If you need enough proof of infidelity to bring into a court of law and present to a judge, hire a professional investigator. A knowledgeable investigator who specializes in matrimonial cases will know what evidence is needed and, more importantly, what evidence is admissible in court. There is a definite distinction between evidence for your own peace of mind and evidence that can be presented in front of a judge. A list of suspicious phone calls may be all the evidence you need, but it is probably not enough evidence to present to a judge, and it may not even be admissible evidence.
Video documentation of an affair can be enough. Computer forensic investigation made on a hard drive which uncovers old and deleted information such as e-mails is admissible in a court of law. If you are unsure about your particular situation, contact a family lawyer or consult with one of our professional investigators. At Maya & Maya Inc., we use digital cameras and other state-of-the-art equipment to give you the most solid and convincing outcome possible.
Many times, clients use an investigator who charges less, only to come to us shortly thereafter and request we fix a situation that this inexperienced and unprepared investigative agency has created. Use a professional from the start – Maya & Maya Inc.
Experts say that over 70 percent of single employees will become romantically involved with someone on the job at some point in their career. Research shows that people are more likely to date a coworker than anyone else. Today's workplace has become the new “singles bar.” The workplace has also become the number one place for married men and women to meet affair partners and conduct extramarital affairs.
Please read the following words closely because this may be happening to you right now.
It happens like this:
Your spouse is working long hours on a project. The co-worker he or she is teamed up with is funny, smart and, well, yes, attractive. But you're happily married with children, and straying is morally wrong and far from their thoughts. Or is it? Instead of eating dinner at home, your spouse ends up grabbing a quick bite with their colleague. Instead of confiding in you their deepest fears about work, they talk to their co-worker. Then one day your spouse tells her or him that you are drifting apart from your loved one.
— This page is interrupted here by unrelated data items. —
Organism: Rattus norvegicus
Source: Gene Ontology annotations
Aspect: biological process
Evidence codes: IBA biological aspect of ancestor; IDA direct assay; IEA electronic annotation; ISO sequence orthology; ISS sequence or structural similarity

Genes annotated directly (20):
- Efr3b (EFR3 homolog B): involved in, IEA; ISO
- Hycc1 (hyccin PI4KA lipid kinase complex subunit 1): involved in, ISO
- Ip6k1 (inositol hexakisphosphate kinase 1): involved in, ISS; IBA; IEA; ISO
- Ip6k2 (inositol hexakisphosphate kinase 2): involved in, IBA; ISO
- Itpka (inositol-trisphosphate 3-kinase A): involved in, ISS; IBA; IEA; ISO
- Itpkb (inositol-trisphosphate 3-kinase B): involved in, ISS; IBA; IEA; ISO
- Itpkc (inositol-trisphosphate 3-kinase C): involved in, ISS; IBA; ISO
- Pi4k2a (phosphatidylinositol 4-kinase type 2 alpha): involved in, IBA; ISO
- Pi4k2b (phosphatidylinositol 4-kinase type 2 beta): involved in, ISS; IBA; ISO
- Pi4ka (phosphatidylinositol 4-kinase alpha): involved in, IEA; IBA; ISO
- Pi4kb (phosphatidylinositol 4-kinase beta): involved in, IEA; IBA; ISO
- Pik3c3 (phosphatidylinositol 3-kinase, catalytic subunit type 3): involved in, IEA; ISO
- Pik3ca (phosphatidylinositol-4,5-bisphosphate 3-kinase, catalytic subunit alpha): involved in, IDA PMID:12882977; IEA
- Pik3cb (phosphatidylinositol-4,5-bisphosphate 3-kinase, catalytic subunit beta): involved in, IDA PMID:12882977; IEA; ISO
- Pik3cg (phosphatidylinositol-4,5-bisphosphate 3-kinase, catalytic subunit gamma): involved in, IDA PMID:12882977; IEA; ISO
- Pik3r1 (phosphoinositide-3-kinase regulatory subunit 1): involved in, ISS
- Pip5k1a (phosphatidylinositol-4-phosphate 5-kinase, type 1, alpha): involved in, IBA; ISO
- Smg1 (SMG1, nonsense mediated mRNA decay associated PI3K related kinase): involved in, ISO
- Tmem150a (transmembrane protein 150A): involved in, ISS; ISO
- Ttc7b (tetratricopeptide repeat domain 7B): involved in, IEA; ISO

Genes annotated directly: involved in, IEA (6):
Impa1, Impa2, Pik3c2a, Pik3c2b, Pik3c2g, Pik3cd

Genes annotated directly: involved in, IBA (7):
Ip6k3, Pip4k2a, Pip4k2b, Pip4k2c, Pip5k1b, Pip5k1c, Pip5kl1

Further genes annotated to more specific terms (13):
Inpp4a Pitpnm2 Pik3r4 Atg14 Inpp4b Atm Pitpnc1 Fig4 Inpp5e Uvrag Becn1 Ptprq Gusb

GO term: phosphatidylinositol phosphate biosynthetic process
The chemical reactions and pathways resulting in the formation of phosphatidylinositol phosphate.
Identifier: GO:0046854
Synonyms: phosphatidylinositol phosphate biosynthesis; PIP biosynthesis; PtdInsP biosynthesis
Parent terms: is a glycerophospholipid biosynthetic process
Child terms with annotated genes: phosphatidylinositol-3-phosphate biosynthetic process (20); 1-phosphatidyl-1D-myo-inositol 4,5-bisphosphate biosynthetic process (5)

With work and tending to the children, you just don't talk anymore. Their colleague is a good listener. And he or she knows how your spouse feels. Your spouse wishes you could be more open like the colleague. It's late. Their hands touch, and there is a spark. It might take days, weeks, or even months, but your spouse slides from being “just” friends to becoming lovers. The unavoidable closeness, commonalities in life, and the amount of time together can lead to friendship. They end up spending a great deal of time, on occasion more time than they spend at home, with this new “friend” so the friendship can become very deep.
The co-worker is a relatable friend to talk to, someone who empathizes with them and does not bring any of the stress that home often has, making them all the more attractive.
According to recent research, 46 percent of unfaithful wives and 62 percent of unfaithful husbands had affairs with someone at work. For women, the number of those having affairs has steadily grown – from 1982 to 1990, 38 percent of unfaithful wives had work affairs compared with 50 percent of cheating wives from 1991 to 2000.
What causes both men and women to get involved in workplace affairs is that so much of their energy and the best part of themselves is experienced at work. Then they come home depleted and have to give time to the children leaving no time or energy for their spouse.